The old man stood in a patch of sunshine beside a low snowbank that was liberally speckled with gravel, gathered when the snow was cleared from the car park of Lochdubh’s Tommel Castle Hotel. He punctuated his proclamation by pounding the tambourine-like Celtic bodhran drum he held in his left hand, although he had no need of the drum to attract the attention of those standing at the foot the stone steps leading up to the hotel’s grand entrance. His appearance had the small group rapt, none showing any inclination to retreat inside where warming log fires were burning in the public rooms. Outside, despite the sharp glare that had encouraged some of the guests to protect their eyes with designer shades, the sunshine had barely raised the temperature far enough above freezing to melt the frost on the trees. Nevertheless, the hotel guests—a handful of young women accompanied by a couple of young men—remained out in the cold, fascinated by the apparition with the drum.
The man standing before them wore a black velvet skull cap decorated with embroidered gold symbols that looked arcane enough possibly to be genuine runes from some long-forgotten mystic cult. His long, straggly, white beard reached down to his chest, almost concealing a string of dull black beads, and his voluminous, heavy, gray kaftan had snow clinging to the hem where it had trailed on the ground. Now and again, when he raised his arms to sound the drum, the hem rose to reveal a distinctly non-mystical pair of thick-soled, warmly padded, modern snow boots.
“I’m getting married here on Saturday,” a young woman standing on the steps called out. Alannah Hamilton was wearing an expensive Fairisle wool sweater and stood with her arms folded against the cold. From her bemused smile and the twinkle in her eye, it was patently clear that she wasn’t taking the old man at all seriously. “Why do you want me to cancel my wedding? What’s the Devil got to do with it?”
“The Devil has stalked the hills around Lochdubh since the beginning o’ time, forever seeking souls to plunder,” the old man said, with another dramatic flourish on his drum. “It was in this place that he took the witch Jenny Horne as his bride!”
As the storyteller rattled out an uncertain rhythm on his drum, plodding back and forth in a slow march while chanting in a low, incoherent mutter, a small man in a tweed suit appeared at the hotel entrance, pausing at the top of the steps, quite apart from the guests lower down. Colonel George Halburton-Smythe was the hotel’s owner. Anger at the disturbance on his premises had drawn his face almost as tight as the knot in his regimental tie. He was joined by a younger man, wearing a dark business suit.

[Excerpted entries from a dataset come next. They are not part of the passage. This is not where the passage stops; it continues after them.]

Organism: Bradyrhizobium macuxiense. Proteins placed by automatic annotation (unreviewed entries).

Other members. Genes: AS156_35685 (A0A109JZZ8), AS156_35605 (A0A120FQ85), AS156_35610 (A0A125Q9Q8), FBZ93_116118 (A0A560L1K3), FBZ93_116100 (A0A560L1N7), FBZ93_116101 (A0A560L4L9)

Pathway: Fe-Mo cofactor biosynthesis (cofactor biosynthesis) in Bradyrhizobium macuxiense.
AGORA2 Lactobacillus pontis DSM 8475: Arginine and proline metabolism
Organism: Lactobacillus pontis DSM 8475
9 reactions and 9 genes.
Reactions are grouped by the subsystem they have in other AGORA2 strains.

- 5-Deoxyadenosine + H2O -> 5-deoxyribose + Adenine in the cytoplasm. 5-deoxyadenosine nuclosidase, no gene assigned.
- L-arginine + H2O -> L-citrulline + Ammonium in the cytoplasm. Arginine deiminase (EC 3.5.3.6), encoded by FD34_RS04480.
- ATP + CO2 + Ammonium <-> ADP + Carbamoyl phosphate + 2 H+ in the cytoplasm. Carbamate kinase (EC 2.7.2.2), encoded by FD34_RS04540.
- 2-Oxoglutarate + erythro-4-hydroxy-L-glutamate(1-) -> 4-hydroxy-2-oxoglutarate(2-) + L-glutamate in the cytoplasm. L-Erythro-4-Hydroxyglutamate:2-Oxoglutarate Aminotransferase (EC 2.6.1.1), encoded by FD34_RS06300 or FD34_RS03605 or FD34_RS08185.
- ATP + L-glutamate -> ADP + L-Glutamate 5-phosphate in the cytoplasm. glutamate 5-kinase (EC 2.7.2.11), encoded by FD34_RS05065.
- L-Glutamate 5-phosphate + H+ + NADPH <-> L-Glutamate 5-semialdehyde + NADP+ + phosphate in the cytoplasm. Glutamate-5-semialdehyde dehydrogenase, reversible (EC 1.2.1.41), encoded by FD34_RS05070.
- 5-Methylthioadenosine + H2O -> 5-Methylthio-D-ribose + Adenine in the cytoplasm. methylthioadenosine nucleosidase (EC 3.2.2.16), encoded by FD34_RS07100 and FD34_RS07100.
- NADP+ + L-proline <-> 1-Pyrroline-5-carboxylate + 2 H+ + NADPH in the cytoplasm. L-ProlineNADP+ 5-oxidoreductase (EC 1.5.1.2), encoded by FD34_RS05075.
- NAD+ + L-proline -> 1-Pyrroline-5-carboxylate + 2 H+ + NADH in the cytoplasm. L-ProlineNAD+ 5-Oxidoreductase (EC 1.5.1.2, 1.5.99.8), encoded by FD34_RS05075.

Genes: FD34_RS04480, FD34_RS04540, FD34_RS06300, FD34_RS03605, FD34_RS08185, FD34_RS05070, FD34_RS05065, FD34_RS07100, FD34_RS05075
A KEGG organism pathway
Organism: Acinetobacter portensis (Prokaryotes > Bacteria > other Gammaproteobacteria > Acinetobacter)

Genes
* MZO21_04645: serine acetyltransferase [K00640; EC 2.3.1.30]
* cysE (MZO21_05585): serine O-acetyltransferase [K00640; EC 2.3.1.30]

The pathway described above: Exopolysaccharide biosynthesis - Acinetobacter portensis
KEGG pathway apot00543
Class: Metabolism > Glycan biosynthesis and metabolism
Pathway: Circadian rhythm - Crocuta crocuta (spotted hyena)
KEGG pathway ccru04710
Organism: Crocuta crocuta (spotted hyena) (Eukaryotes > Animals > Mammals > Carnivora)
Only part of this genome's gene assignments is listed here.
Class: Organismal Systems > Environmental adaptation

Circadian rhythm is an internal biological clock, which enables to sustain an approximately 24-hour rhythm in the absence of environmental cues. In mammals, the circadian clock mechanism consists of cell-autonomous transcription-translation feedback loops that drive rhythmic, 24-hour expression patterns of core clock components. The first negative feedback loop is a rhythmic transcription of period genes (PER1, PER2, and PER3) and chryptochrome genes (CRY1 and CRY2). PER and CRY proteins form a heterodimer, which acts on the CLOCK/BMAL1 heterodimer to repress its own transcription. PER and CRY proteins are phosphorylated by casein kinase epsilon (CKIepsilon), which leads to degradation and restarting of the cycle. The second loop is a positive feedback loop driven by the CLOCK/BMAL1 heterodimer, which initiates transcription of target genes containing E-box cis-regulatory enhancer sequences.

[Interactions and regulation (reference wiring, genes placed by orthology)]
* RORB/RORC is linked to NFIL3, BMAL1 and CRY1/CRY2 (relation type not given).
* CREB1 is linked to PER1 (relation type not given).
* NR1D1/NR1D2 is linked to NFIL3, BMAL1 and CRY1/CRY2 (relation type not given).
* NFIL3 is linked to RORB/RORC, NR1D1/NR1D2 and PER1 (relation type not given).
* BHLHE40/BHLHE41 is linked to BMAL1 (relation type not given).
* DBP is linked to RORB/RORC, NR1D1/NR1D2 and PER1 (relation type not given).
* The complex of CRY1/CRY2 + CSNK1D is linked to the complex of BMAL1 + NPAS2 (relation type not given).
* The complex of BMAL1 + NPAS2 is linked to CRY1/CRY2, PER1, BHLHE40/BHLHE41, DBP and NR1D1/NR1D2 (relation type not given).
* CSNK1D is linked to PER1 (relation type not given).
* The complex of RBX1 group (RBX1, CUL1, SKP1, 144238406 [RBX1]) + BTRC/FBXW11 is linked to PER1 (relation type not given).
* The complex of RBX1 group + 144235379 [FBXL21] is linked to CRY1/CRY2 (relation type not given).
* 144235379 [FBXL21] is linked to FBXL3 (relation type not given).
* The complex of RBX1 group + FBXL3 is linked to CRY1/CRY2 (relation type not given).
* PRKAA2 group (PRKAA2, PRKAA1, PRKAB1, PRKAB2, PRKAG3, PRKAG1, PRKAG2) is linked to CRY1/CRY2 (relation type not given).

[Genes]
* CRY1 (144229916): cryptochrome [K02295]
* CRY2 (144234175): cryptochrome [K02295]
* BMAL1 (144229166): aryl hydrocarbon receptor nuclear translocator-like protein 1 [K02296]
* SKP1 (144235193): S-phase kinase-associated protein 1 [K03094]
* CUL1 (144242985): cullin 1 [K03347]
* BTRC (144218448): F-box and WD-40 domain protein 1/11 [K03362]
* FBXW11 (144225997): F-box and WD-40 domain protein 1/11 [K03362]
* NR1D1 (144244123): nuclear receptor subfamily 1 group D member 1 [K03728]
* BHLHE40 (144231302): class B basic helix-loop-helix protein 2 [K03729]
* BHLHE41 (144240203): class B basic helix-loop-helix protein 3 [K03730]
* RBX1 (144226486): E3 ubiquitin-protein ligase RBX1 [K03868; EC 2.3.2.32]
* 144238406: E3 ubiquitin-protein ligase RBX1 [K03868; EC 2.3.2.32]
* CREB1 (144237512): cyclic AMP-responsive element-binding protein 1 [K05870]
* PRKAA2 (144228845): 5'-AMP-activated protein kinase, catalytic alpha subunit [K07198; EC 2.7.11.31]
* PRKAA1 (144231065): 5'-AMP-activated protein kinase, catalytic alpha subunit [K07198; EC 2.7.11.31]
* PRKAB1 (144233189): 5'-AMP-activated protein kinase, regulatory beta subunit [K07199]
* PRKAB2 (144236832): 5'-AMP-activated protein kinase, regulatory beta subunit [K07199]
* PRKAG3 (144218629): 5'-AMP-activated protein kinase, regulatory gamma subunit [K07200]
* PRKAG1 (144222724): 5'-AMP-activated protein kinase, regulatory gamma subunit [K07200]
* PRKAG2 (144229527): 5'-AMP-activated protein kinase, regulatory gamma subunit [K07200]
* NR1D2 (144228809): nuclear receptor subfamily 1 group D member 2 [K08531]
* RORB (144227681): RAR-related orphan receptor beta [K08533]
* RORC (144238734): RAR-related orphan receptor gamma [K08534]
* CSNK1D (144224726): casein kinase 1, delta [K08959; EC 2.7.11.1]
* NPAS2 (144219362): neuronal PAS domain-containing protein 2 [K09026]
* DBP (144217474): albumin D box-binding protein [K09056]
* NFIL3 (144227732): nuclear factor, interleukin 3 regulated [K09059]
* FBXL3 (144219955): F-box and leucine-rich repeat protein 3 [K10269]
* 144235379: F-box and leucine-rich repeat protein 21 [K10287]
* PER1 (144217196): period circadian protein 1 [K21944]
Genes with the motif in their promoter (794):
Aqcoe3G418000, Aqcoe5G009000, Aqcoe6G025200, Aqcoe6G129400, Aqcoe3G154800, Aqcoe3G143100, Aqcoe4G222800, Aqcoe4G061400, Aqcoe7G068000, Aqcoe4G051400, Aqcoe1G438200, Aqcoe7G211700, Aqcoe2G049100, Aqcoe3G187000, Aqcoe5G289600, Aqcoe1G221600, Aqcoe5G214300, Aqcoe5G275600, Aqcoe3G228700, Aqcoe2G155800, Aqcoe1G394600, Aqcoe6G101000, Aqcoe7G199700, Aqcoe5G056600, Aqcoe1G436900,
Aqcoe2G063800, Aqcoe1G154900, Aqcoe6G297200, Aqcoe3G220300, Aqcoe3G436800, Aqcoe1G321500, Aqcoe3G400200, Aqcoe1G052900, Aqcoe7G017000, Aqcoe1G277200, Aqcoe2G126700, Aqcoe5G398200, Aqcoe3G186200, Aqcoe5G025600, Aqcoe1G185900, Aqcoe5G134800, Aqcoe6G260500, Aqcoe5G234400, Aqcoe7G168300, Aqcoe1G437200, Aqcoe5G078900, Aqcoe1G461600, Aqcoe4G099300, Aqcoe5G460400, Aqcoe4G120500,
Aqcoe3G294400, Aqcoe4G142600, Aqcoe1G289000, Aqcoe7G115500, Aqcoe7G031100, Aqcoe5G250500, Aqcoe3G193800, Aqcoe5G156000, Aqcoe1G084400, Aqcoe5G290000, Aqcoe1G205800, Aqcoe7G173400, Aqcoe3G342800, Aqcoe1G385800, Aqcoe4G041400, Aqcoe4G134900, Aqcoe1G302200, Aqcoe3G426000, Aqcoe4G258900, Aqcoe2G054400, Aqcoe6G175000, Aqcoe4G206800, Aqcoe3G403600, Aqcoe2G060300, Aqcoe3G427900,
Aqcoe2G340100, Aqcoe5G096900, Aqcoe1G252900, Aqcoe5G158000, Aqcoe1291s0001, Aqcoe5G337700, Aqcoe2G129500, Aqcoe0088s0002, Aqcoe6G143000, Aqcoe6G244400, Aqcoe7G429400, Aqcoe3G216200, Aqcoe2G377000, Aqcoe5G410900, Aqcoe1G201500, Aqcoe7G096200, Aqcoe1G128400, Aqcoe6G170900, Aqcoe2G336000, Aqcoe2G188500, Aqcoe3G261800, Aqcoe2G168200, Aqcoe2G437100, Aqcoe2G165300, Aqcoe2G024100,
Aqcoe7G302000, Aqcoe1G500000, Aqcoe6G224500, Aqcoe2G238400, Aqcoe7G422400, Aqcoe5G128000, Aqcoe6G192900, Aqcoe7G359300, Aqcoe1G100200, Aqcoe1G477000, Aqcoe2G151200, Aqcoe1G337800, Aqcoe7G016600, Aqcoe2G415800, Aqcoe3G071800, Aqcoe6G142500, Aqcoe5G152000, Aqcoe2G149300, Aqcoe2G341600, Aqcoe3G371100, Aqcoe2G360900, Aqcoe6G080200, Aqcoe5G231000, Aqcoe3G250300, Aqcoe3G364800,
Aqcoe5G027100, Aqcoe6G296200, Aqcoe7G113000, Aqcoe6G133000, Aqcoe1G219100, Aqcoe5G160300, Aqcoe3G105800, Aqcoe4G051300, Aqcoe5G099000, Aqcoe1G238200, Aqcoe6G219600, Aqcoe1G077600, Aqcoe4G129800, Aqcoe4G219900, Aqcoe5G412800, Aqcoe5G278100, Aqcoe2G166300, Aqcoe6G172300, Aqcoe4G162900, Aqcoe3G084000, Aqcoe7G434600, Aqcoe4G156300, Aqcoe1G393300, Aqcoe2G144700, Aqcoe2G015000,
Aqcoe2G108800, Aqcoe2G164100, Aqcoe4G143300, Aqcoe7G352200, Aqcoe1G354900, Aqcoe7G311200, Aqcoe3G110300, Aqcoe6G258600, Aqcoe7G367000, Aqcoe5G084000, Aqcoe6G152300, Aqcoe2G246200, Aqcoe3G089700, Aqcoe3G348200, Aqcoe5G416000, Aqcoe7G438500, Aqcoe4G210400, Aqcoe6G250900, Aqcoe2G328000, Aqcoe3G125600, Aqcoe6G263200, Aqcoe7G414600, Aqcoe4G095200, Aqcoe7G019500, Aqcoe3G364000,
Aqcoe1G278600, Aqcoe1G428300, Aqcoe3G088100, Aqcoe2G283000, Aqcoe1G210400, Aqcoe3G256200, Aqcoe4G240400, Aqcoe7G263800, Aqcoe5G371000, Aqcoe4G243600, Aqcoe2G402700, Aqcoe7G423100, Aqcoe3G063300, Aqcoe2G084600, Aqcoe2G038300, Aqcoe1G394500, Aqcoe7G429600, Aqcoe7G326300, Aqcoe5G136300, Aqcoe3G236200, Aqcoe3G180600, Aqcoe3G371900, Aqcoe5G401600, Aqcoe4G018800, Aqcoe2G375700,
Aqcoe2G057800, Aqcoe2G253200, Aqcoe3G027600, Aqcoe6G254400, Aqcoe5G177800, Aqcoe6G077400, Aqcoe1G389100, Aqcoe3G425000, Aqcoe3G173800, Aqcoe3G170500, Aqcoe3G150500, Aqcoe5G365000, Aqcoe7G058200, Aqcoe6G155300, Aqcoe2G366500, Aqcoe7G043400, Aqcoe6G160700, Aqcoe2G195100, Aqcoe1G032400, Aqcoe2G057000, Aqcoe6G262100, Aqcoe7G200500, Aqcoe1G158900, Aqcoe2G289800, Aqcoe5G038800,
Aqcoe7G070700, Aqcoe7G342100, Aqcoe1G347100, Aqcoe2G421400, Aqcoe2G060100, Aqcoe2G376500, Aqcoe7G282700, Aqcoe2G318000, Aqcoe1G090900, Aqcoe6G206000, Aqcoe5G134600, Aqcoe3G122400, Aqcoe5G201000, Aqcoe2G213500, Aqcoe1G010600, Aqcoe2G326400, Aqcoe2G389700, Aqcoe3G370500, Aqcoe1G275000, Aqcoe2G238300, Aqcoe6G309300, Aqcoe7G021200, Aqcoe1G173700, Aqcoe6G317500, Aqcoe7G064300,
Aqcoe3G080800, Aqcoe1G153400, Aqcoe1G462800, Aqcoe4G074100, Aqcoe2G292000, Aqcoe6G162100, Aqcoe2G242600, Aqcoe2G352300, Aqcoe2G109800, Aqcoe7G184200, Aqcoe2G270300, Aqcoe1G430300, Aqcoe5G312400, Aqcoe5G053700, Aqcoe2G173800, Aqcoe0444s0001, Aqcoe4G099000, Aqcoe6G213300, Aqcoe7G157700, Aqcoe5G122300, Aqcoe2G021300, Aqcoe3G216700, Aqcoe2G221100, Aqcoe6G300600, Aqcoe4G123100,
Aqcoe1G181500, Aqcoe6G165900, Aqcoe1G221500, Aqcoe7G206100, Aqcoe7G123200, Aqcoe6G265000, Aqcoe2G215800, Aqcoe7G232600, Aqcoe2G342000, Aqcoe3G298700, Aqcoe3G243500, Aqcoe3G028600, Aqcoe6G203300, Aqcoe5G263000, Aqcoe3G427800, Aqcoe2G112300, Aqcoe1G063000, Aqcoe5G156500, Aqcoe5G064000, Aqcoe1G201400, Aqcoe5G078000, Aqcoe7G395500, Aqcoe1G137200, Aqcoe5G126300, Aqcoe7G190800,
Aqcoe1G339800, Aqcoe3G205800, Aqcoe1G198900, Aqcoe5G032200, Aqcoe1G306700, Aqcoe2G046400, Aqcoe2G193000, Aqcoe2G390100, Aqcoe4G124200, Aqcoe2G166200, Aqcoe1G245800, Aqcoe4G170100, Aqcoe6G157300, Aqcoe2G380400, Aqcoe5G135000, Aqcoe5G073300, Aqcoe4G010800, Aqcoe3G443000, Aqcoe7G054600, Aqcoe5G323400, Aqcoe7G126700, Aqcoe5G370100, Aqcoe5G371100, Aqcoe4G156900, Aqcoe5G453100,
Aqcoe7G261700, Aqcoe3G425200, Aqcoe3G438300, Aqcoe4G196200, Aqcoe5G289400, Aqcoe2G166100, Aqcoe4G128800, Aqcoe2G151400, Aqcoe0153s0002, Aqcoe6G296000, Aqcoe2G156400, Aqcoe2G132900, Aqcoe1G416200, Aqcoe6G050100, Aqcoe5G191200, Aqcoe3G081700, Aqcoe5G067000, Aqcoe2G341300, Aqcoe2G389600, Aqcoe3G202700, Aqcoe3G431300, Aqcoe3G210100, Aqcoe4G183300, Aqcoe7G084400, Aqcoe7G379600,
Aqcoe1G020900, Aqcoe3G119300, Aqcoe6G141300, Aqcoe5G061800, Aqcoe5G410800, Aqcoe7G094600, Aqcoe5G198800, Aqcoe3G200200, Aqcoe4G137700, Aqcoe2G425400, Aqcoe4G024600, Aqcoe2G078700, Aqcoe1G228100, Aqcoe5G472500, Aqcoe6G211700, Aqcoe2G086300, Aqcoe4G097000, Aqcoe7G266200, Aqcoe3G263900, Aqcoe2G179200, Aqcoe2G259900, Aqcoe5G209400, Aqcoe2G119800, Aqcoe4G048700, Aqcoe3G324700,
Aqcoe6G141200, Aqcoe7G390700, Aqcoe5G369200, Aqcoe5G387400, Aqcoe3G401800, Aqcoe6G190800, Aqcoe1G238100, Aqcoe2G378100, Aqcoe2G227400, Aqcoe1G437600, Aqcoe1G148400, Aqcoe3G224000, Aqcoe0071s0001, Aqcoe4G283900, Aqcoe4G298500, Aqcoe2G066200, Aqcoe5G292200, Aqcoe7G189000, Aqcoe6G081400, Aqcoe5G269000, Aqcoe1G046200, Aqcoe7G118500, Aqcoe3G372200, Aqcoe5G157000, Aqcoe7G221700,
Aqcoe1G291900, Aqcoe2G234400, Aqcoe0084s0002, Aqcoe4G104200, Aqcoe5G201300, Aqcoe1G261500, Aqcoe5G037700, Aqcoe1G000300, Aqcoe4G267100, Aqcoe2G390200, Aqcoe1G035900, Aqcoe4G106100, Aqcoe5G177600, Aqcoe5G151900, Aqcoe2G323300, Aqcoe3G361500, Aqcoe3G024500, Aqcoe3G390700, Aqcoe5G295400, Aqcoe7G144200, Aqcoe1G482600, Aqcoe1G411100, Aqcoe5G446000, Aqcoe5G032300, Aqcoe4G290500,
Aqcoe5G002700, Aqcoe7G300500, Aqcoe1G147900, Aqcoe4G197400, Aqcoe2G242500, Aqcoe0075s0002, Aqcoe7G243100, Aqcoe1G404500, Aqcoe2G397300, Aqcoe7G133100, Aqcoe4G197100, Aqcoe5G476100, Aqcoe2G410900, Aqcoe2G427400, Aqcoe5G173900, Aqcoe6G283000, Aqcoe0020s0002, Aqcoe1G119800, Aqcoe6G129300, Aqcoe3G350400, Aqcoe1G499800, Aqcoe7G105700, Aqcoe5G289500, Aqcoe3G433300, Aqcoe3G246300,
Aqcoe3G404800, Aqcoe3G412000, Aqcoe2G001100, Aqcoe7G316800, Aqcoe2G018100, Aqcoe7G318900, Aqcoe7G200200, Aqcoe4G247600, Aqcoe7G230400, Aqcoe3G341900, Aqcoe5G374700, Aqcoe1G347800, Aqcoe5G149100, Aqcoe4G142900, Aqcoe3G042200, Aqcoe2G018600, Aqcoe2G042200, Aqcoe5G466700, Aqcoe5G014900, Aqcoe5G191300, Aqcoe4G257200, Aqcoe2G075500, Aqcoe7G352800, Aqcoe5G062500, Aqcoe2G340300,
Aqcoe1G283000, Aqcoe2G382200, Aqcoe3G085400, Aqcoe6G143800, Aqcoe3G256100, Aqcoe2G177800, Aqcoe1G472300, Aqcoe2G234100, Aqcoe2G414900, Aqcoe2G152100, Aqcoe2G414400, Aqcoe2G054000, Aqcoe1G464600, Aqcoe2G376600, Aqcoe1G028800, Aqcoe2G177000, Aqcoe6G206700, Aqcoe5G025500, Aqcoe6G227300, Aqcoe5G244800, Aqcoe5G039200, Aqcoe2G031400, Aqcoe5G262900, Aqcoe4G203800, Aqcoe2G050300,
Aqcoe3G298000, Aqcoe4G055100, Aqcoe7G229200, Aqcoe1G247000, Aqcoe2G373200, Aqcoe1G431000, Aqcoe6G035900, Aqcoe3G236400, Aqcoe5G009600, Aqcoe1G197000, Aqcoe7G166400, Aqcoe7G195200, Aqcoe7G166000, Aqcoe0978s0001, Aqcoe5G447600, Aqcoe3G268100, Aqcoe1G322400, Aqcoe5G083800, Aqcoe7G091600, Aqcoe7G252200, Aqcoe5G241200, Aqcoe1G254300, Aqcoe1G233200, Aqcoe6G302600, Aqcoe7G105600,
Aqcoe4G161800, Aqcoe1G036400, Aqcoe3G180000, Aqcoe1G287400, Aqcoe7G024100, Aqcoe5G227000, Aqcoe2G120000, Aqcoe1943s0001, Aqcoe7G426800, Aqcoe1G169200, Aqcoe1G393800, Aqcoe3G176700, Aqcoe3G364200, Aqcoe4G003600, Aqcoe6G300100, Aqcoe5G056000, Aqcoe3G133600, Aqcoe1G049800, Aqcoe2G361400, Aqcoe4G216100, Aqcoe3G430200, Aqcoe4G224200, Aqcoe5G220900, Aqcoe1G022200, Aqcoe7G224700,
Aqcoe7G368300, Aqcoe6G009200, Aqcoe5G310900, Aqcoe4G100200, Aqcoe5G465300, Aqcoe1291s0002, Aqcoe5G078100, Aqcoe5G134900, Aqcoe1G022600, Aqcoe6G111300, Aqcoe2G319700, Aqcoe4G243000, Aqcoe6G309200, Aqcoe5G034100, Aqcoe2G374600, Aqcoe2G213400, Aqcoe3G220500, Aqcoe5G066500, Aqcoe2G070100, Aqcoe4G111100, Aqcoe6G284800, Aqcoe2G161500, Aqcoe5G090600, Aqcoe6G055500, Aqcoe7G273800,
Aqcoe5G189000, Aqcoe7G096100, Aqcoe5G415900, Aqcoe4G189500, Aqcoe1G150100, Aqcoe4G140600, Aqcoe2G018200, Aqcoe2G377100, Aqcoe2G086400, Aqcoe6G058900, Aqcoe6G263600, Aqcoe2G120400, Aqcoe6G064500, Aqcoe1G284500, Aqcoe1G097900, Aqcoe1G175000, Aqcoe4G084200, Aqcoe5G439800, Aqcoe7G136100, Aqcoe5G475500, Aqcoe5G147200, Aqcoe3G089500, Aqcoe7G365200, Aqcoe5G021500, Aqcoe7G003800,
Aqcoe2G210400, Aqcoe2G297800, Aqcoe5G208400, Aqcoe3G250700, Aqcoe5G439700, Aqcoe7G008200, Aqcoe7G351700, Aqcoe3G326400, Aqcoe2G189800, Aqcoe3G134500, Aqcoe2G175400, Aqcoe4G064100, Aqcoe7G268600, Aqcoe1G054400, Aqcoe7G432900, Aqcoe7G027000, Aqcoe2G024200, Aqcoe2G399700, Aqcoe2G121800, Aqcoe1G233100, Aqcoe5G209500, Aqcoe1G313000, Aqcoe7G102300, Aqcoe6G113200, Aqcoe3G242600,
Aqcoe6G238400, Aqcoe6G220100, Aqcoe1G067200, Aqcoe6G094200, Aqcoe5G380200, Aqcoe1G290400, Aqcoe3G308900, Aqcoe1G430400, Aqcoe6G115500, Aqcoe4G215200, Aqcoe2G342500, Aqcoe5G230200, Aqcoe4G246600, Aqcoe0008s0010, Aqcoe4G167700, Aqcoe5G250300, Aqcoe6G138000, Aqcoe4G192700, Aqcoe7G032400, Aqcoe4G059100, Aqcoe1G334800, Aqcoe1G487700, Aqcoe1G043400, Aqcoe1G013700, Aqcoe4G017200,
Aqcoe7G198300, Aqcoe7G262700, Aqcoe7G251400, Aqcoe1G202200, Aqcoe4G096700, Aqcoe2G213700, Aqcoe2G283200, Aqcoe1G318800, Aqcoe6G117700, Aqcoe3G420300, Aqcoe1G254600, Aqcoe1G167400, Aqcoe3G223900, Aqcoe6G254800, Aqcoe4G238600, Aqcoe4G187000, Aqcoe2G020100, Aqcoe4G176300, Aqcoe2G436100, Aqcoe4G204100, Aqcoe2G307900, Aqcoe3G032200, Aqcoe2G242300, Aqcoe0541s0001, Aqcoe1G208000,
Aqcoe5G186500, Aqcoe7G198500, Aqcoe4G302400, Aqcoe3G140700, Aqcoe2G095100, Aqcoe4G077000, Aqcoe3G055300, Aqcoe3G358000, Aqcoe7G404100, Aqcoe7G228200, Aqcoe2G158000, Aqcoe3G367400, Aqcoe4G285200, Aqcoe3G220200, Aqcoe1G018000, Aqcoe7G403200, Aqcoe6G257700, Aqcoe7G022900, Aqcoe2G017200, Aqcoe1G172100, Aqcoe6G294000, Aqcoe5G454900, Aqcoe7G288100, Aqcoe1G203500, Aqcoe1G491000,
Aqcoe5G283900, Aqcoe4G025300, Aqcoe7G355500, Aqcoe1G020400, Aqcoe6G035800, Aqcoe3G370400, Aqcoe1G189300, Aqcoe3G220000, Aqcoe2G347000, Aqcoe1G196000, Aqcoe4G103800, Aqcoe2G354200, Aqcoe3G261500, Aqcoe6G133100, Aqcoe3G032000, Aqcoe7G394800, Aqcoe3G271000, Aqcoe1G470500, Aqcoe4G029000, Aqcoe6G075200, Aqcoe3G155000, Aqcoe4G192600, Aqcoe5G397700, Aqcoe2G355500, Aqcoe1G478100,
Aqcoe3G011000, Aqcoe1G062000, Aqcoe2G292100, Aqcoe4G153000, Aqcoe2G079200, Aqcoe2G427300, Aqcoe3G100000, Aqcoe2G002700, Aqcoe5G156300, Aqcoe0008s0017, Aqcoe7G049300, Aqcoe1G151800, Aqcoe1G298400, Aqcoe2G145700, Aqcoe1G275500, Aqcoe1G336000, Aqcoe2G403000, Aqcoe5G474600, Aqcoe5G339000, Aqcoe5G131900, Aqcoe3G303800, Aqcoe5G116900, Aqcoe7G327300, Aqcoe3G266700, Aqcoe1G205700,
Aqcoe7G277300, Aqcoe6G244000, Aqcoe2G270400, Aqcoe5G464400, Aqcoe6G226100, Aqcoe3G320200, Aqcoe6G213900, Aqcoe3G004600, Aqcoe4G146900, Aqcoe3G295300, Aqcoe5G437700, Aqcoe4G255200, Aqcoe7G434900, Aqcoe7G019700, Aqcoe7G174400, Aqcoe2G256100, Aqcoe5G377700, Aqcoe3G163600, Aqcoe4G039600, Aqcoe6G025300, Aqcoe5G225300, Aqcoe7G431300, Aqcoe7G271500, Aqcoe5G156200, Aqcoe1G455500,
Aqcoe7G255900, Aqcoe5G397200, Aqcoe7G231100, Aqcoe1G068400, Aqcoe3G434200, Aqcoe2G107800, Aqcoe4G082000, Aqcoe2G104300, Aqcoe2G361300, Aqcoe5G208300, Aqcoe1G291600, Aqcoe1G428100, Aqcoe3G441700, Aqcoe5G172200, Aqcoe2G299600, Aqcoe4G078700, Aqcoe7G109100, Aqcoe2G076100, Aqcoe7G386700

“I put you in charge of security, Silas!” hissed the colonel. “You used to be a police officer—get rid of that old reprobate!”
“I think kicking him out might be a wee bit hasty, Colonel,” said Silas. “It might not be good PR. Angus is known as ‘the seer’ in Lochdubh and there are plenty who use him as a fortune teller and font of wisdom. It wouldn’t go down at all well with the locals if we flung him out in the snow. Those who believe his auld wives’ tales might think you were in league with the Devil yourself!”
Silas laughed. The colonel did not.
“So what do we do about him?” he snapped. “We can’t have him parading around here like this all day!”
“I’ve sent for someone who can handle Angus,” Silas said, looking down toward the driveway, “and here he comes now.”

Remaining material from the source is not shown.